[[ Data provided, beginning ]]
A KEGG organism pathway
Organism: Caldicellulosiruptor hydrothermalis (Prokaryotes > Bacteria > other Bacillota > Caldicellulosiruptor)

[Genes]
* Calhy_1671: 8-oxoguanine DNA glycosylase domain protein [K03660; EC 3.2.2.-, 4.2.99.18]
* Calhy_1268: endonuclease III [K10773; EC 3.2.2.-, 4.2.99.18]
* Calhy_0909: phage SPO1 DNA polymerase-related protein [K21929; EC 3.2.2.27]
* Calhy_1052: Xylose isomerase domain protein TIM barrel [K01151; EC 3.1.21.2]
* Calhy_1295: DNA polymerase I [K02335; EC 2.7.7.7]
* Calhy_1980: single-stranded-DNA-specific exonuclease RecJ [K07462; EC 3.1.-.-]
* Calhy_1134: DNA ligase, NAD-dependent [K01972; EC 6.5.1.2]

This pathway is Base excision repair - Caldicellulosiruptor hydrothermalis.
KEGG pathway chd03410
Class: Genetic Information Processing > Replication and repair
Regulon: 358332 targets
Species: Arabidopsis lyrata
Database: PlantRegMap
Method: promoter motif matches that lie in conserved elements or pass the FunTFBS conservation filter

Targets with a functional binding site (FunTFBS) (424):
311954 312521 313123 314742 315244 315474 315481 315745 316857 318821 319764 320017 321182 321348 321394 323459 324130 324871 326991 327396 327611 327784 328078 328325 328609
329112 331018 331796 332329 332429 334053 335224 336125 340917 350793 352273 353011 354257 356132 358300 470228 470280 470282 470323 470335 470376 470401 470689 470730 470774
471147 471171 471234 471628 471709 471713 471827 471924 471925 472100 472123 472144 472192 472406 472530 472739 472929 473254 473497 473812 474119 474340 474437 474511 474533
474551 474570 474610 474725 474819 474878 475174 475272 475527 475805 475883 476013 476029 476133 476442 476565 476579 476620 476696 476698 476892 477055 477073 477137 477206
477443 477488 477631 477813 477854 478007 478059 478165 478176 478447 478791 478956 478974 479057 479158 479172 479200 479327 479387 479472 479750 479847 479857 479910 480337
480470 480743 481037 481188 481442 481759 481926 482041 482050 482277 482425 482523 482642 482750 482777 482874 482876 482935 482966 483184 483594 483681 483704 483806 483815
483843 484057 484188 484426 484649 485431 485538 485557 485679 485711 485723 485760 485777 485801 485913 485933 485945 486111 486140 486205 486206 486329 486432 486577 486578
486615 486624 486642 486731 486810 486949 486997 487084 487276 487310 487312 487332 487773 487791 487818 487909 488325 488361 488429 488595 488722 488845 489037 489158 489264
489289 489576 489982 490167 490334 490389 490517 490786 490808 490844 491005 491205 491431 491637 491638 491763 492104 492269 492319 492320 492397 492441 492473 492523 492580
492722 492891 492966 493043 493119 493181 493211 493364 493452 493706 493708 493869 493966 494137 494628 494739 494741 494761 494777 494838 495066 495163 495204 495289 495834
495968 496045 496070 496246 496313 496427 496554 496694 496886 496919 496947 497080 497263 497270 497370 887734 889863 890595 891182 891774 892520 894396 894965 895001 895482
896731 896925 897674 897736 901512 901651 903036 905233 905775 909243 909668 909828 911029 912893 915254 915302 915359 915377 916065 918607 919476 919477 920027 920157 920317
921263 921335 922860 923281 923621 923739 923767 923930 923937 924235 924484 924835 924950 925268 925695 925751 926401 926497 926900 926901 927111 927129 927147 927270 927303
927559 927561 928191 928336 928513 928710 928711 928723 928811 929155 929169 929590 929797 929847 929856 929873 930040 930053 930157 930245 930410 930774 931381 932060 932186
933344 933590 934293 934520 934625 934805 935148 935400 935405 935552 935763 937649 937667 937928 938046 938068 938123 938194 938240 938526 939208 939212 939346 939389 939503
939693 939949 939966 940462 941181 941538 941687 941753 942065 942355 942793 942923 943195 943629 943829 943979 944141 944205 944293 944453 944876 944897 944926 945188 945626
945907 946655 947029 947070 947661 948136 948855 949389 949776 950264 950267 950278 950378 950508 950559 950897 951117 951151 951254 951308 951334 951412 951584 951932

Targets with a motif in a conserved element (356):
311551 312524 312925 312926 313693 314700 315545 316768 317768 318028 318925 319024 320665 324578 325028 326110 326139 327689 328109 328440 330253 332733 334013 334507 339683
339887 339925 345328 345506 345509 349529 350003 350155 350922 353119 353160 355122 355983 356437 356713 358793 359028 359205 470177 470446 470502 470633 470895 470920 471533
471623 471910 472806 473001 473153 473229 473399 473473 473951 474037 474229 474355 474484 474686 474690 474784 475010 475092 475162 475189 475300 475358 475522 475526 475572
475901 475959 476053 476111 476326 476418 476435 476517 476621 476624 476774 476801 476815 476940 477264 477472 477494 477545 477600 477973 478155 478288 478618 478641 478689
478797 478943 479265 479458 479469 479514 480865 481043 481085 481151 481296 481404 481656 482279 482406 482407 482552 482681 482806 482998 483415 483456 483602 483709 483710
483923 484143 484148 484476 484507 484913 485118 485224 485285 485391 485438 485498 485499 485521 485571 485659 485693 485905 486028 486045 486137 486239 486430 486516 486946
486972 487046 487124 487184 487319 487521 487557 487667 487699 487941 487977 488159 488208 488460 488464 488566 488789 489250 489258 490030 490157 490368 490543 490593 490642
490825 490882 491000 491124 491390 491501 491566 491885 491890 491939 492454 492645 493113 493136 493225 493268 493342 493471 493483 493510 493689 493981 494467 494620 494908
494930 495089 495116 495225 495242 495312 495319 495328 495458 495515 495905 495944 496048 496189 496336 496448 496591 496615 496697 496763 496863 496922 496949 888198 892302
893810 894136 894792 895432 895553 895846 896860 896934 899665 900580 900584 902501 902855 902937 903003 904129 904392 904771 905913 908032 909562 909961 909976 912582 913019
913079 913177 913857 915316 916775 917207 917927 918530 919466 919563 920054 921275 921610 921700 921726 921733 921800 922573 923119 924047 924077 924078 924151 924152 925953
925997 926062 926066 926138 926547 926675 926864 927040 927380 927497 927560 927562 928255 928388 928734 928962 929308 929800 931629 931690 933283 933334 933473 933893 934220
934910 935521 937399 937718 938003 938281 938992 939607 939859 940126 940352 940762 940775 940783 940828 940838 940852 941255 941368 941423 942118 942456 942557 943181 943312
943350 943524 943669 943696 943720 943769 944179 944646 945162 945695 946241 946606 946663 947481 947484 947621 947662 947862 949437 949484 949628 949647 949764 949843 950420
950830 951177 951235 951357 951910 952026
[[ Data provided, end ]]
[[ Data provided, beginning ]]
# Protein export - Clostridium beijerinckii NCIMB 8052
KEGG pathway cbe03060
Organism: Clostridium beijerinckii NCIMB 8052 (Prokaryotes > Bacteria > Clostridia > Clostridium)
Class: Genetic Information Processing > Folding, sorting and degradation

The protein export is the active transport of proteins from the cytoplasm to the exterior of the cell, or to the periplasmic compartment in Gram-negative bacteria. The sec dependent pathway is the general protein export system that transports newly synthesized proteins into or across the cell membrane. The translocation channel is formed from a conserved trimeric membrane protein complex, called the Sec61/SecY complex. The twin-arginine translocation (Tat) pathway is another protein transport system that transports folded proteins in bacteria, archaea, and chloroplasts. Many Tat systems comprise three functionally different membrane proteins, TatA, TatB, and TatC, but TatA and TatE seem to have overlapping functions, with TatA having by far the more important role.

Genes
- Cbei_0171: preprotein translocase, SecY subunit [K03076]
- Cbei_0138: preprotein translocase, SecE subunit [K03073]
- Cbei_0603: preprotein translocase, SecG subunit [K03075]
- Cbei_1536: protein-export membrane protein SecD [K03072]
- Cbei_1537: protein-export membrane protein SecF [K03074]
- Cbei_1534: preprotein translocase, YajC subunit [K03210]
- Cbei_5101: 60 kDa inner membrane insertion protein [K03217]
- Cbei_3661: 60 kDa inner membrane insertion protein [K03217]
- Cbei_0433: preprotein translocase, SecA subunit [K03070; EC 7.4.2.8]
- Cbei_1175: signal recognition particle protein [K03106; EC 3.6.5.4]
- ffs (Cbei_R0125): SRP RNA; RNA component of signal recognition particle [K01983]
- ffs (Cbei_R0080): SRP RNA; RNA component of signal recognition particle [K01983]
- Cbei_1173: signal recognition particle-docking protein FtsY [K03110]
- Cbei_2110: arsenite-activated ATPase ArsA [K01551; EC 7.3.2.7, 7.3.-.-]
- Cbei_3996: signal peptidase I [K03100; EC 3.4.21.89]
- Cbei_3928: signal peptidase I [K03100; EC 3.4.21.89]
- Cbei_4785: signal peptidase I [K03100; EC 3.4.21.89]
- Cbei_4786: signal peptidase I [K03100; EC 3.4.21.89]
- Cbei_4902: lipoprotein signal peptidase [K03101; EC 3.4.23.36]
[[ Data provided, end ]]
> [Requirement]
Copy, exactly and only, the lines above that begin with the one containing "- Cbei_0171: preprotein" and finish with the one containing "- Cbei_4902: lipoprotein".

> [Exercise answer]
- Cbei_0171: preprotein translocase, SecY subunit [K03076]
- Cbei_0138: preprotein translocase, SecE subunit [K03073]
- Cbei_0603: preprotein translocase, SecG subunit [K03075]
- Cbei_1536: protein-export membrane protein SecD [K03072]
- Cbei_1537: protein-export membrane protein SecF [K03074]
- Cbei_1534: preprotein translocase, YajC subunit [K03210]
- Cbei_5101: 60 kDa inner membrane insertion protein [K03217]
- Cbei_3661: 60 kDa inner membrane insertion protein [K03217]
- Cbei_0433: preprotein translocase, SecA subunit [K03070; EC 7.4.2.8]
- Cbei_1175: signal recognition particle protein [K03106; EC 3.6.5.4]
- ffs (Cbei_R0125): SRP RNA; RNA component of signal recognition particle [K01983]
- ffs (Cbei_R0080): SRP RNA; RNA component of signal recognition particle [K01983]
- Cbei_1173: signal recognition particle-docking protein FtsY [K03110]
- Cbei_2110: arsenite-activated ATPase ArsA [K01551; EC 7.3.2.7, 7.3.-.-]
- Cbei_3996: signal peptidase I [K03100; EC 3.4.21.89]
- Cbei_3928: signal peptidase I [K03100; EC 3.4.21.89]
- Cbei_4785: signal peptidase I [K03100; EC 3.4.21.89]
- Cbei_4786: signal peptidase I [K03100; EC 3.4.21.89]
- Cbei_4902: lipoprotein signal peptidase [K03101; EC 3.4.23.36]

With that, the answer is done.